= South Clay Community School District =

Defunct school district in Iowa, US

South Clay Community School District was a school district headquartered in Gillett Grove, Iowa. In addition to Gillett Grove, it served Dickens and Webb.

==History==
The district was established in 1964.

By 1993, the population had declined so much, to 325, that the district decided to close its junior and senior high school divisions and send students to other school districts: Laurens–Marathon, Ruthven-Ayrshire, Sioux Central, and Spencer. Within the same year, as whole-grade sharing was in place, the student population was down to 232. After the closure of the high school, according to superintendent David Schulz, the community perceived the district to be doomed and speculated on how long the South Clay district would survive. According to Schulz, administrators were, at the time, operating on the presumption that the district would close circa 1996 to 1998.

After 1993 the area population further declined, and increasing numbers of elementary students transferred to other schools. In 2010, the district had 132 students; there were seven preschool students, no kindergarten students, and no 4th-grade students. At the same time there were 97 students living in the district boundaries attending secondary school in other districts. There were also 18 employees, both full-time and part-time. At that time the district leadership decided to suggest dissolution of the district. On February 2, 2010, the residents voted to dissolve the school district. Schulz had stated that since taxpayers had requested the vote, he expected it to be approved by voters, but even if it had not been, the state would have involuntarily dissolved the school district anyway, with the local education agency (LEA) placing students in new schools.

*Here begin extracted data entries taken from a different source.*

estradiol DB00783 human GSE1153 sample 2735
Homo sapiens, Enrichr library Drug Perturbations from GEO

Study: GSE1153
Set type: genes differentially expressed after treatment with a drug or compound
Resource: http://www.ncbi.nlm.nih.gov/geo/

Up-regulated or higher (157):
ACD, ACIN1, ACTB, ACVRL1, ADGRG1, ANXA2P3, ASIC2, ATF4, AURKA, B2M, C1QL1, CA12, CCN1, CCNB2, CCND1, CCNI, CFL1, CHD4, CLIC1, CLTA, CLU, COL9A1, COX8A, CPNE6, CST3,
CYP4B1, DENND2B, DLAT, DNMT1, DOCK1, EDEM1, EEF1A1, EEIG1, EHD1, ELAVL3, ENO1, FHL1, FHL2, FIBP, FKBP15, FLOT2, FXYD3, GABARAPL1, GAPDH, GNAS, GPR68, GRK2, GRM4, HES2, HINT1,
HLA-C, HMGN2, HOXC5, HSPB1, HTRA2, IGSF9B, IL32, IRF2BP1, JUND, JUP, KRT17, LAMP1, LINC03124, LORICRIN, LY6E, LYPLA2, MAN2B1, MAP3K3, MARCKSL1, MAZ, MICU1, MIF-AS1, MSI1, MT1B, MVP,
MYL6, NHERF1, NPM1, ORC1, PCLO, PDE8A, PFN1, PHGDH, PIGO, PLEKHG3, PNMT, POLR2F, PPP1R11, PRF1, PRODH, PRSS22, PSMB1, PSMB4, RAC1, RARS1, RBBP8, RDH5, RHBDL1, RHOD, RPL10,
RPL17, RPL23AP74, RPL24, RPL29P11, RPL32, RPL36A, RPL37A, RPL38, RPL41, RPL8, RPL9, RPLP1, RPS12, RPS13, RPS15, RPS16, RPS17, RPS19, RPS2, RPS20, RPS21, RPS23, RPS28, RPS29, RPS3A,
RPS4X, RPS9, RPSAP61, SDC3, SEPTIN9, SGK1, SLC30A1, SLC7A5, SRRD, ST3GAL4, STARD5, STRAP, SUMO2, SUPT4H1, SYN1, TAFAZZIN, TAGLN2, TEX261, TGM2, TMSB4X, TNFRSF10C, TNIP1, TNR, TPM1, TST,
TUBB, TYMS, UBC, UTP18, WAS, YBX1P2, ZFP36L1

Down-regulated or lower (443):
AATF, ACBD3, ACTL6A, ACTN1, AFG3L2, AHCY, AHNAK, AKR1A1, ALDOA, ALG3, AMIGO2, AMOTL2, AMPD2, ANXA1, ANXA11, ANXA7, AP1B1, AP1S1, AP2B1, AP2M1, AP3D1, APEX1, APP, ARF1, ARF4,
ARHGEF18, ARID5B, ARPC1B, ASXL1, ATG9A, ATP5MC1, ATP6V0B, ATP6V0E2, AXIN1, B4GALT2, BACH1, BAIAP3, BANF1, BCAP31, BIN1, BLTP2, BOLA2, BTBD3, C1D, C1QBP, CACNA1B, CAMK1, CANX, CAPN1, CAPN2,
CAPZA1, CAPZB, CARS1, CAV1, CAVIN1, CBX1, CCN2, CCND2, CCT3, CCT5, CCT7, CCT8, CD63, CD9, CD99, CDK14, CDK2AP2, CDKN1A, CDKN3, CEBPB, CHKA, CITED2, CKAP4, CLCN7, CLDN14,
CLINT1, CLTC, CNIH1, CNN3, COASY, COG5, COL4A1, COPB1, COPE, COX4I1, COX7A2, CREB3, CRIM1, CRY1, CSNK1E, CSNK2A2, CSRP1, CTDP1, CTDSP2, CTNNB1, CYFIP1, DAPK3, DCTN2, DDAH2, DDIT4,
DDOST, DDX1, DDX5, DENND5A, DIAPH1, DNM2, DPAGT1, DPYSL2, DSTN, DUT, DUXAP9, DYNLL1, EDC4, EEF1B2, EEF1D, EEF1G, EEF2, EHMT2, EIF2AK2, EIF2B2, EIF3CL, EIF3D, EIF3F, EIF3M, EIF4A2,
EIF4G2, EIF4H, ELOB, EMD, ENC1, ENO2, EPB41L2, EPB41L3, ERP29, EZR, FAM171A1, FAT1, FAU, FBN2, FBXO9, FEZ2, FKBP2, FKBP8, FLII, FLNA, FN1, FOXG1, FOXJ2, FTH1, FTO,
G3BP2, GANAB, GAS2L1, GCN1, GDF15, GFPT1, GLRX, GNAI1, GNG5, GOLGA2, GPAA1, GPR107, GPRC5A, GPX1, GPX4, GSTO1, GTF3C1, H2AZ1, HADHA, HDAC2, HIF1A, HLA-F, HMGB2, HNRNPA1, HNRNPA1P50,
HNRNPA2B1, HNRNPC, HNRNPCL1, HNRNPK, HNRNPUL1, HSBP1, HSP90AA1, HSPG2, IARS1, ID1, ID3, IFNGR2, IL7R, ILF2, IMPDH2, IPO7, ISCA1, ITGB5, JAG1, KARS1, KCNN4, KCTD17, KDELR2, KDM1A, KIF2C,
KIF3B, KIFC3, KLHL9, KRT18, KRT8, KRT81, KTN1, L1CAM, LAPTM4A, LAPTM4B, LDHA, LEPROT, LGALS1, LIMCH1, LMNB1, LOC100133951, LOC731049, LRP10, LST1, LUC7L3, MACF1, MAGEA5P, MAGED1, MAP2K1, MCFD2,
MCL1, MFGE8, MGST3, MICAL2, MLEC, MOGS, MPC2, MRC2, MRPL49, MSN, MT1A, MT1F, MT1H, MT1M, MT2A, MYDGF, MYH9, MYL12A, MYL12B, MYL9, NACA, NAP1L4, NARS1, NCKAP1, NDUFA1,
NDUFS6, NDUFS7, NDUFS8, NDUFV1, NECAB2, NEK7, NELFE, NME2, NME4, NNMT, NONO, NUCLEOLIN, NUDC, OAT, OXA1L, P4HA1, P4HA2, P4HB, PABPC1, PABPC4, PAICS, PAM, PARK7, PDHX, PDIA3,
PFDN4, PFDN5, PFN2, PGAM1, PGM1, PHF1, PHKG2, PI4KAP2, PIP4K2B, PLEC, PLIN2, PLK2, PLOD2, PLP2, PLXND1, PMAIP1, PNPLA6, POLE3, POLR2J, POLR2M, PPIB, PPP1R14BP1, PPP6R1, PRAME, PRCP,
PRDX2, PREPL, PRMT1, PRPF8, PSMA4, PSMB3, PSMC3, PSMC5, PTOV1, PTP4A1, PTTG1, PUF60, PXDN, QRICH1, QSOX1, R3HDM2, RAB11A, RACK1, RALBP1, RAPGEF2, RBP1, RCN1, RETREG3, RHOA, RHOBTB1,
RND3, RNF11, RPL10A, RPL12, RPL13A, RPL18, RPL21P39, RPL23, RPL27A, RPL28, RPL3, RPL35, RPL4, RPL6P10, RPLP2, RPN2, RPS6KA1, RRAGA, RTN4, SAMD4A, SARS1, SART1, SBF1, SCRN1, SDHA,
SEC16A, SEC22B, SEM1, SEPTIN8, SERINC1, SERP1, SERPINE2, SERTAD2, SFN, SH3BGRL, SLC25A3, SLC2A3, SLC39A6, SNAPC1, SND1, SNRNP200, SNRPA, SNRPD2, SNX2, SPARC, SPG7, SPTLC1, SRP14, SSB, SSR2,
SSR4, STRA13, STRN3, SYPL1, TAF15, TAF7, TAPBP, TBCA, TCF12, TCP1, TGFB2, TLE5, TLK2, TMED3, TMED9, TMEM123, TMSB10, TNNT1, TOB1, TOMM20, TOMM7, TOMM70, TOP1P2, TPT1, TPX2,
TRAM1, TRAM2, TRIP6, TSPAN3, TSPO, TUBA1A, TUFM, TXLNA, TXN, TXNL4A, TXNRD1, TXNRD2, U2AF1, UBA1, UBA2, UBE2S, UBXN1, UFD1, UNC119, UQCRB, UQCRQ, USP22, UTF1, VAMP8, VCP,
VEGFC, VGF, VIM, VPS26A, VPS72, WDR45B, WNT8B, WSB2, WWC1, XPO1, YBX1, YBX3, YIF1A, YWHAH, ZBTB5, ZC3H11A, ZKSCAN7, ZNF451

On July 1, 2010, the district was dissolved. Portions went to the Clay Central–Everly, Laurens–Marathon, Ruthven-Ayrshire, Sioux Central, and Spencer school districts; the respective assessed valuation of the former South Clay territory given to each district were: less than 1%, 3.2%, less than 1%, 45.5%, and 50%. It was the fifth school district in the state to dissolve (instead of merge into another district) since 1965, when the Iowa Department of Education began keeping records of school district dissolutions and consolidations. In mid-March 2011, the main building of the school was razed. Webb and the areas south of Gillett Grove were reassigned to Sioux Central.